# [EXERCISE AIM]
Your answer should hold exactly the lines from the line containing "rxn00199_c0: oxalosuccinate carboxy-lyase" through the end of the entries that follow.

[Dataset excerpts]
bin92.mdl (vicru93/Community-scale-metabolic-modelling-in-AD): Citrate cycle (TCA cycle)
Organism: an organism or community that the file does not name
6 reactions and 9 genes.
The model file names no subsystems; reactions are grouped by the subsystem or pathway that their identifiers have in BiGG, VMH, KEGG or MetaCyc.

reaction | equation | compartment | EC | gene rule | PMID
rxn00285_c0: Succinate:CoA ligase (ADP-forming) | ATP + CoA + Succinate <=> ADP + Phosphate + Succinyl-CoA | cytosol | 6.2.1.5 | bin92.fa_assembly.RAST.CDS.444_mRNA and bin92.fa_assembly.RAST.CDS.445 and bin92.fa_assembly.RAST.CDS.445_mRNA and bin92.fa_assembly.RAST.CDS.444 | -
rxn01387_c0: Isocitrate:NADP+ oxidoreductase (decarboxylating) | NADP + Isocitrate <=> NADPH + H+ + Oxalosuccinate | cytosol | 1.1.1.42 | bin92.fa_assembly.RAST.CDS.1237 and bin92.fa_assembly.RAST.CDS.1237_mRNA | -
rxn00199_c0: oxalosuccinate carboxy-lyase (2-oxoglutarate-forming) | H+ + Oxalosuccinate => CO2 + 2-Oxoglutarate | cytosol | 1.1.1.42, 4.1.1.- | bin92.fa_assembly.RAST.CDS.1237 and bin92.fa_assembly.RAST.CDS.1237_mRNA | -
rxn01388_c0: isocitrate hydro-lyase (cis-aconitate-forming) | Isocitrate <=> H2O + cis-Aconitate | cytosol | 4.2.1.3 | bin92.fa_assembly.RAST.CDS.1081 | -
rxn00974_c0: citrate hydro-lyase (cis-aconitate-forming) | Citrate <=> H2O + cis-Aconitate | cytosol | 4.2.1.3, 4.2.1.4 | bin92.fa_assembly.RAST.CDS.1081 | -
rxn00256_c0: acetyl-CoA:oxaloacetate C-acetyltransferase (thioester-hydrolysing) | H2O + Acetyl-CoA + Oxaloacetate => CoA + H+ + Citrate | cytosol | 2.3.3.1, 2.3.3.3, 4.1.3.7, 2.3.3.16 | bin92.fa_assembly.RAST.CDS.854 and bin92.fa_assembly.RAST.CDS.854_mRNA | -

# [RESULT FOR THIS TASK]
rxn00199_c0: oxalosuccinate carboxy-lyase (2-oxoglutarate-forming) | H+ + Oxalosuccinate => CO2 + 2-Oxoglutarate | cytosol | 1.1.1.42, 4.1.1.- | bin92.fa_assembly.RAST.CDS.1237 and bin92.fa_assembly.RAST.CDS.1237_mRNA | -
rxn01388_c0: isocitrate hydro-lyase (cis-aconitate-forming) | Isocitrate <=> H2O + cis-Aconitate | cytosol | 4.2.1.3 | bin92.fa_assembly.RAST.CDS.1081 | -
rxn00974_c0: citrate hydro-lyase (cis-aconitate-forming) | Citrate <=> H2O + cis-Aconitate | cytosol | 4.2.1.3, 4.2.1.4 | bin92.fa_assembly.RAST.CDS.1081 | -
rxn00256_c0: acetyl-CoA:oxaloacetate C-acetyltransferase (thioester-hydrolysing) | H2O + Acetyl-CoA + Oxaloacetate => CoA + H+ + Citrate | cytosol | 2.3.3.1, 2.3.3.3, 4.1.3.7, 2.3.3.16 | bin92.fa_assembly.RAST.CDS.854 and bin92.fa_assembly.RAST.CDS.854_mRNA | -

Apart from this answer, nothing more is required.